(Collection entries)
--- --- ---
Amino sugar and nucleotide sugar metabolism in Jannaschia sp. (strain CCS1)
Subsystem of Path2Models BMID000000141848, a genome-scale metabolic model of Jannaschia sp. (strain CCS1). It holds 30 reactions and 43 genes.
The model assigns no subsystems; reactions are grouped by the KEGG pathway of their KEGG reaction. Arrows are two-way because the pipeline did not curate directions.

- H2O + GDP-4-dehydro-6-deoxy-alpha-D-mannose(2-) ⇌ GDP-alpha-D-mannose in the intracellular. GDP-mannose 4,6-hydro-lyase (GDP-4-dehydro-6-deoxy-D-mannose-forming) (EC 4.2.1.47), encoded by Jann_4280 or MetaCyc_GI1R_4332_MONOMER.
- H(+) + GTP + alpha-D-mannose 1-phosphate(2-) ⇌ diphosphate(3-) + GDP-alpha-D-mannose in the intracellular. GTP:alpha-D-mannose-1-phosphate guanylyltransferase (EC 2.7.7.13), encoded by Jann_4214.
- H(+) + GDP-alpha-D-mannose + phosphate ⇌ H(+) + GDP(2-) + alpha-D-mannose 1-phosphate(2-) in the intracellular. GDP:D-mannose-1-phosphate guanylyltransferase (EC 2.7.7.22), encoded by Jann_4214 or MetaCyc_GI1R_4266_MONOMER.
- alpha-D-mannose 1-phosphate(2-) ⇌ D-mannopyranose 6-phosphate(2-) in the intracellular. D-mannose 6-phosphate 1,6-phosphomutase (EC 5.4.2.8), encoded by Jann_4216.
- 2 H(+) + D-mannopyranose 6-phosphate(2-) + Protein histidine ⇌ D-mannopyranose + Protein N(pi)-phospho-L-histidine in the intracellular. Protein-N(pai)-phosphohistidine:sugar N(pai)-phosphotransferase (EC 2.7.1.69), encoded by Jann_0540.
- H(+) + D-mannopyranose 6-phosphate(2-) + ADP ⇌ D-mannopyranose + ATP in the intracellular. ATP:D-mannose 6-phosphotransferase (EC 2.7.1.1, 2.7.1.7), encoded by Jann_0540.
- beta-D-fructofuranose 6-phosphate(2-) ⇌ D-mannopyranose 6-phosphate(2-) in the intracellular. D-mannose-6-phosphate aldose-ketose-isomerase (EC 5.3.1.8), encoded by Jann_4214.
- H(+) + diphosphate(3-) + UDP-D-glucose(2-) ⇌ H(+) + UTP (3-) + alpha-D-glucose 1-phosphate(2-) in the intracellular. UTP:alpha-D-glucose-1-phosphate uridylyltransferase (EC 2.7.7.9), encoded by Jann_0218 or MetaCyc_GI1R_219_MONOMER.
- alpha-D-glucose 6-phosphate(2-) ⇌ alpha-D-glucose 1-phosphate(2-) in the intracellular. alpha-D-Glucose 1-phosphate 1,6-phosphomutase (EC 5.4.2.10, 5.4.2.2, 5.4.2.5, 5.4.2.6, 5.4.2.8), encoded by Jann_3117 or MetaCyc_GI1R_4268_MONOMER or MetaCyc_GI1R_3152_MONOMER.
- H(+) + ATP + alpha-D-glucose 1-phosphate(2-) ⇌ diphosphate(3-) + ADP-D-glucose in the intracellular. ATP:alpha-D-glucose-1-phosphate adenylyltransferase (EC 2.7.7.27), encoded by Jann_3114 or MetaCyc_GI1R_3149_MONOMER.
- H(+) + diphosphate(3-) + UDP-N-acetyl-alpha-D-glucosamine(2-) ⇌ H(+) + UTP (3-) + N-acetyl-alpha-D-glucosamine 1-phosphate(2-) in the intracellular. UTP:N-acetyl-alpha-D-glucosamine-1-phosphate uridylyltransferase (EC 2.7.7.23), encoded by Jann_3185 or MetaCyc_GI1R_3220_MONOMER.
- H(+) + CoA + N-acetyl-alpha-D-glucosamine 1-phosphate(2-) ⇌ acetyl-CoA(4-) + alpha-D-glucosamine 1-phosphate(1-) in the intracellular. Acetyl-CoA:D-glucosamine-1-phosphate N-acetyltransferase (EC 2.3.1.157), encoded by Jann_3185 or MetaCyc_GI1R_3220_MONOMER.
- H(+) + CoA + N-acetyl-D-glucosamine 6-phosphate ⇌ acetyl-CoA(4-) + 2-ammonio-2-deoxy-D-glucopyranose 6-phosphate(1-) in the intracellular. acetyl-CoA:D-glucosamine-6-phosphate N-acetyltransferase (EC 2.3.1.4), encoded by Jann_1361.
- L-glutamine zwitterion + beta-D-fructofuranose 6-phosphate(2-) ⇌ 2-ammonio-2-deoxy-D-glucopyranose 6-phosphate(1-) + L-glutamate in the intracellular. L-glutamine:D-fructose-6-phosphate isomerase (deaminating) (EC 2.6.1.16), encoded by Jann_1360 or Jann_3186 or Jann_0886 or MetaCyc_GI1R_1371_MONOMER or MetaCyc_GI1R_3221_MONOMER.
- H2O + 2-ammonio-2-deoxy-D-glucopyranose 6-phosphate(1-) ⇌ NH4(+) + beta-D-fructofuranose 6-phosphate(2-) in the intracellular. D-glucosamine-6-phosphate aminohydrolase (ketol isomerizing) (EC 3.5.99.6), encoded by Jann_0886 or Jann_1360 or Jann_3186 or MetaCyc_GI1R_894_MONOMER.
- beta-D-fructofuranose 6-phosphate(2-) ⇌ alpha-D-glucose 6-phosphate(2-) in the intracellular. alpha-D-Glucose 6-phosphate ketol-isomerase (EC 5.3.1.9), encoded by Jann_1971 or MetaCyc_GI1R_1986_MONOMER.
- H(+) + alpha-D-glucose 6-phosphate(2-) + ADP ⇌ ATP + alpha-D-glucose in the intracellular. ATP:alpha-D-glucose 6-phosphotransferase (EC 2.7.1.1, 2.7.1.2), encoded by Jann_1943.
- an oligophosphate + alpha-D-glucose ⇌ an oligophosphate + alpha-D-glucose 6-phosphate(2-) in the intracellular. Polyphosphate:D-glucose 6-phosphotransferase (EC 2.7.1.63), encoded by Jann_1943.
- H(+) + ADP + beta-D-fructofuranose 6-phosphate(2-) ⇌ beta-D-fructofuranose + ATP in the intracellular. ATP:D-fructose 6-phosphotransferase (EC 2.7.1.1, 2.7.1.4), encoded by Jann_2674.
- H2O + N-acetyl-D-glucosamine 6-phosphate ⇌ acetate + 2-ammonio-2-deoxy-D-glucopyranose 6-phosphate(1-) in the intracellular. N-Acetyl-D-glucosamine-6-phosphate amidohydrolase (EC 3.5.1.25), encoded by Jann_1361 or MetaCyc_GI1R_1372_MONOMER.
- alpha-D-glucosamine 1-phosphate(1-) ⇌ 2-ammonio-2-deoxy-D-glucopyranose 6-phosphate(1-) in the intracellular. D-Glucosamine 1-phosphate 1,6-phosphomutase (EC 5.4.2.10, 5.4.2.2), encoded by Jann_2725 or MetaCyc_GI1R_2753_MONOMER.
- H(+) + diphosphate(3-) + UDP-alpha-D-galactose ⇌ H(+) + UTP (3-) + alpha-D-galactose 1-phosphate(2-) in the intracellular. UTP:alpha-D-galactose-1-phosphate uridylyltransferase (EC 2.7.7.10), encoded by MetaCyc_GI1R_219_MONOMER.
- UDP-D-glucose(2-) ⇌ UDP-alpha-D-galactose in the intracellular. UDP-glucose 4-epimerase (EC 5.1.3.2), encoded by Jann_4249 or MetaCyc_GI1R_4301_MONOMER.
- UDP-alpha-D-galacturonate ⇌ UDP-alpha-D-glucuronate(3-) in the intracellular. UDP-glucuronate 4-epimerase (EC 5.1.3.6), encoded by Jann_0077.
- H2O + UDP-D-glucose(2-) + 2 NAD(+) ⇌ 3 H(+) + 2 NADH(2-) + UDP-alpha-D-glucuronate(3-) in the intracellular. UDP-glucose:NAD+ 6-oxidoreductase (EC 1.1.1.22), encoded by Jann_0076 or MetaCyc_GI1R_76_MONOMER.
- H(+) + NADH(2-) + UDP-N-acetyl-3-O-(1-carboxylatovinyl)-alpha-D-glucosamine ⇌ UDP-N-acetyl-alpha-D-muramate + NAD(+) in the intracellular. UDP-N-acetylmuramate:NADP+ oxidoreductase (EC 1.1.1.158), encoded by Jann_2754.
- H(+) + UDP-N-acetyl-3-O-(1-carboxylatovinyl)-alpha-D-glucosamine + NADPH ⇌ NADP(+) + UDP-N-acetyl-alpha-D-muramate in the intracellular. UDP-N-acetylmuramate:NADP+ oxidoreductase (EC 1.1.1.158), encoded by Jann_2754 or MetaCyc_GI1R_2782_MONOMER.
- UDP-N-acetyl-alpha-D-glucosamine(2-) + phosphoenolpyruvate ⇌ UDP-N-acetyl-3-O-(1-carboxylatovinyl)-alpha-D-glucosamine + phosphate in the intracellular. Phosphoenolpyruvate:UDP-N-acetyl-D-glucosamine 1-carboxyvinyl-transferase (EC 2.5.1.7), encoded by Jann_2886 or MetaCyc_GI1R_2917_MONOMER.
- (R)-lactate + N-acetyl-D-glucosamine 6-phosphate ⇌ N-acetyl-beta-muramate 6-phosphate + H2O in the intracellular. N-acetylmuramate 6-phosphate hydro-lyase (N-acetyl-D-glucosamine 6-phosphate forming) (EC 4.2.1.126), encoded by Jann_3803 or MetaCyc_GI1R_1368_MONOMER or MetaCyc_GI1R_3847_MONOMER.
- N,N'-diacetylchitobiose + H2O ⇌ 2 N-acetyl-D-glucosamine in the intracellular. chitobiose N-acetylglucosaminohydrolase (EC 3.2.1.52), encoded by Jann_1509 or MetaCyc_GI1R_1520_MONOMER.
--- --- ---
(WHAT YOU NEED TO DO) In the entries above, find the line with "- alpha-D-glucosamine 1-phosphate(1-)", then retype it and every line after it exactly.

(FINISHED EXERCISE)
- alpha-D-glucosamine 1-phosphate(1-) ⇌ 2-ammonio-2-deoxy-D-glucopyranose 6-phosphate(1-) in the intracellular. D-Glucosamine 1-phosphate 1,6-phosphomutase (EC 5.4.2.10, 5.4.2.2), encoded by Jann_2725 or MetaCyc_GI1R_2753_MONOMER.
- H(+) + diphosphate(3-) + UDP-alpha-D-galactose ⇌ H(+) + UTP (3-) + alpha-D-galactose 1-phosphate(2-) in the intracellular. UTP:alpha-D-galactose-1-phosphate uridylyltransferase (EC 2.7.7.10), encoded by MetaCyc_GI1R_219_MONOMER.
- UDP-D-glucose(2-) ⇌ UDP-alpha-D-galactose in the intracellular. UDP-glucose 4-epimerase (EC 5.1.3.2), encoded by Jann_4249 or MetaCyc_GI1R_4301_MONOMER.
- UDP-alpha-D-galacturonate ⇌ UDP-alpha-D-glucuronate(3-) in the intracellular. UDP-glucuronate 4-epimerase (EC 5.1.3.6), encoded by Jann_0077.
- H2O + UDP-D-glucose(2-) + 2 NAD(+) ⇌ 3 H(+) + 2 NADH(2-) + UDP-alpha-D-glucuronate(3-) in the intracellular. UDP-glucose:NAD+ 6-oxidoreductase (EC 1.1.1.22), encoded by Jann_0076 or MetaCyc_GI1R_76_MONOMER.
- H(+) + NADH(2-) + UDP-N-acetyl-3-O-(1-carboxylatovinyl)-alpha-D-glucosamine ⇌ UDP-N-acetyl-alpha-D-muramate + NAD(+) in the intracellular. UDP-N-acetylmuramate:NADP+ oxidoreductase (EC 1.1.1.158), encoded by Jann_2754.
- H(+) + UDP-N-acetyl-3-O-(1-carboxylatovinyl)-alpha-D-glucosamine + NADPH ⇌ NADP(+) + UDP-N-acetyl-alpha-D-muramate in the intracellular. UDP-N-acetylmuramate:NADP+ oxidoreductase (EC 1.1.1.158), encoded by Jann_2754 or MetaCyc_GI1R_2782_MONOMER.
- UDP-N-acetyl-alpha-D-glucosamine(2-) + phosphoenolpyruvate ⇌ UDP-N-acetyl-3-O-(1-carboxylatovinyl)-alpha-D-glucosamine + phosphate in the intracellular. Phosphoenolpyruvate:UDP-N-acetyl-D-glucosamine 1-carboxyvinyl-transferase (EC 2.5.1.7), encoded by Jann_2886 or MetaCyc_GI1R_2917_MONOMER.
- (R)-lactate + N-acetyl-D-glucosamine 6-phosphate ⇌ N-acetyl-beta-muramate 6-phosphate + H2O in the intracellular. N-acetylmuramate 6-phosphate hydro-lyase (N-acetyl-D-glucosamine 6-phosphate forming) (EC 4.2.1.126), encoded by Jann_3803 or MetaCyc_GI1R_1368_MONOMER or MetaCyc_GI1R_3847_MONOMER.
- N,N'-diacetylchitobiose + H2O ⇌ 2 N-acetyl-D-glucosamine in the intracellular. chitobiose N-acetylglucosaminohydrolase (EC 3.2.1.52), encoded by Jann_1509 or MetaCyc_GI1R_1520_MONOMER.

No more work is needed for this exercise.